▸ Task statement: Starting at the line below that contains "Genes: ane:AN27039_2249", print each line through the end of the records exactly as it appears.

Dataset records:
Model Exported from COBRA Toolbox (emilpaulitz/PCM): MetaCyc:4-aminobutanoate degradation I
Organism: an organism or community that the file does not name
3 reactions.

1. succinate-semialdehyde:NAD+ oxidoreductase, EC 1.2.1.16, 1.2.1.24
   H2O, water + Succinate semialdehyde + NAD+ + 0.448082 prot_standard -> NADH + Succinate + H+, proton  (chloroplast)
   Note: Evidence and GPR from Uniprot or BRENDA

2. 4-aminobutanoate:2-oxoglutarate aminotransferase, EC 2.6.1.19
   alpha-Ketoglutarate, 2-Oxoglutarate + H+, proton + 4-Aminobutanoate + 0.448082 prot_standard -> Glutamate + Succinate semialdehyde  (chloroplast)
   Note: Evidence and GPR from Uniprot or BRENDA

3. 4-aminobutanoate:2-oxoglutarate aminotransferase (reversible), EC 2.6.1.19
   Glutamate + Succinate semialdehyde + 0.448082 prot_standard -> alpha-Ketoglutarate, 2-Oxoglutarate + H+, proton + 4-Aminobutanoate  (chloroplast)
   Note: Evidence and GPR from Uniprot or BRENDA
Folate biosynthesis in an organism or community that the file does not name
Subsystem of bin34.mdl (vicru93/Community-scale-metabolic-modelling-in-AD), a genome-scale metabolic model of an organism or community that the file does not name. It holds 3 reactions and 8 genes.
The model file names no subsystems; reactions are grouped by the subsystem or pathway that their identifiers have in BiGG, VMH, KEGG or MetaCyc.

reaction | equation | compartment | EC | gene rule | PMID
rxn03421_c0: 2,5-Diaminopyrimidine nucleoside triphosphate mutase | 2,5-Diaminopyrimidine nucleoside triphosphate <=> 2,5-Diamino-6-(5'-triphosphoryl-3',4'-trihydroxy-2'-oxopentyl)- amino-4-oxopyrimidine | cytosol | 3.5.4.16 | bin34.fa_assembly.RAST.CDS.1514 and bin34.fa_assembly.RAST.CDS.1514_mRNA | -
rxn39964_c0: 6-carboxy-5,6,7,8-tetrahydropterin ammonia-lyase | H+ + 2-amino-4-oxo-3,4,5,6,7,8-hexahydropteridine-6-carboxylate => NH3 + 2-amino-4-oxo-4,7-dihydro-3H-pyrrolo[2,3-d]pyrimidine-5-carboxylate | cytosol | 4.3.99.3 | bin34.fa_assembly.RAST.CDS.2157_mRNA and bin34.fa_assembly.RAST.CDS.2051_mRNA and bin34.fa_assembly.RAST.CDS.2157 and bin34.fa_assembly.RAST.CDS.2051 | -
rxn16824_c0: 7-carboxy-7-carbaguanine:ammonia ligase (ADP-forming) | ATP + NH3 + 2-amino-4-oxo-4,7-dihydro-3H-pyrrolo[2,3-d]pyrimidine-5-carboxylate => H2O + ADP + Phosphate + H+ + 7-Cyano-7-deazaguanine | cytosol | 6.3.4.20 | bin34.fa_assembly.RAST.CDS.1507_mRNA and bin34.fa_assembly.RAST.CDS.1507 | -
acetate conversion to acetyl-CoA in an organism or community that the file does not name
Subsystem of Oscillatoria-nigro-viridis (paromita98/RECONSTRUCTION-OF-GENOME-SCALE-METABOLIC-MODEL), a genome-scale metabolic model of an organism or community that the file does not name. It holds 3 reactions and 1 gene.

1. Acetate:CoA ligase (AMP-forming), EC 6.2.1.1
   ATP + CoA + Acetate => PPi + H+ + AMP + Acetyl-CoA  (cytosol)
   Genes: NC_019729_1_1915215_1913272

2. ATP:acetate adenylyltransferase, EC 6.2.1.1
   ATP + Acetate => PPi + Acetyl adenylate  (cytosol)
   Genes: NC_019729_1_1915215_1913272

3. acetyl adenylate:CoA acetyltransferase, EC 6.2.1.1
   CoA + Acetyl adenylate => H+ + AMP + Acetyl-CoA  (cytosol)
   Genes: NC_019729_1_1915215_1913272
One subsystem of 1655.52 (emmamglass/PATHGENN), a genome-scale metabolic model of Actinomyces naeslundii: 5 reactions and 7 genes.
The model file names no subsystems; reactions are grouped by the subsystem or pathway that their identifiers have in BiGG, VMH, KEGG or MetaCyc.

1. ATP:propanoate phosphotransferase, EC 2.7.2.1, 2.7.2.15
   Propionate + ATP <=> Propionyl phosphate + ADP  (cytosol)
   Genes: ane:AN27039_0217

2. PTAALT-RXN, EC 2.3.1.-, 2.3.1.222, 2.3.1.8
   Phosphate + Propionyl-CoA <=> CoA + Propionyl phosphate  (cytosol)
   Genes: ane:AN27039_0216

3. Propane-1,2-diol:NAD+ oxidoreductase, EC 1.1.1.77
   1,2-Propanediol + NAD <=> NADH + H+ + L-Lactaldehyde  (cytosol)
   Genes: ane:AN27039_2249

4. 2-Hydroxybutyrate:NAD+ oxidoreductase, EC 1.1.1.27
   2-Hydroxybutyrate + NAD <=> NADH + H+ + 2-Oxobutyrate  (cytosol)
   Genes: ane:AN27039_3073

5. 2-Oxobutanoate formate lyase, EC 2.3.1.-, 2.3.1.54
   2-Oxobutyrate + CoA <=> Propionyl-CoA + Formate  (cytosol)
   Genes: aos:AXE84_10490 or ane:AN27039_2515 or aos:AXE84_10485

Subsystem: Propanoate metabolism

▸ Solution below:
   Genes: ane:AN27039_2249

4. 2-Hydroxybutyrate:NAD+ oxidoreductase, EC 1.1.1.27
   2-Hydroxybutyrate + NAD <=> NADH + H+ + 2-Oxobutyrate  (cytosol)
   Genes: ane:AN27039_3073

5. 2-Oxobutanoate formate lyase, EC 2.3.1.-, 2.3.1.54
   2-Oxobutyrate + CoA <=> Propionyl-CoA + Formate  (cytosol)
   Genes: aos:AXE84_10490 or ane:AN27039_2515 or aos:AXE84_10485

Subsystem: Propanoate metabolism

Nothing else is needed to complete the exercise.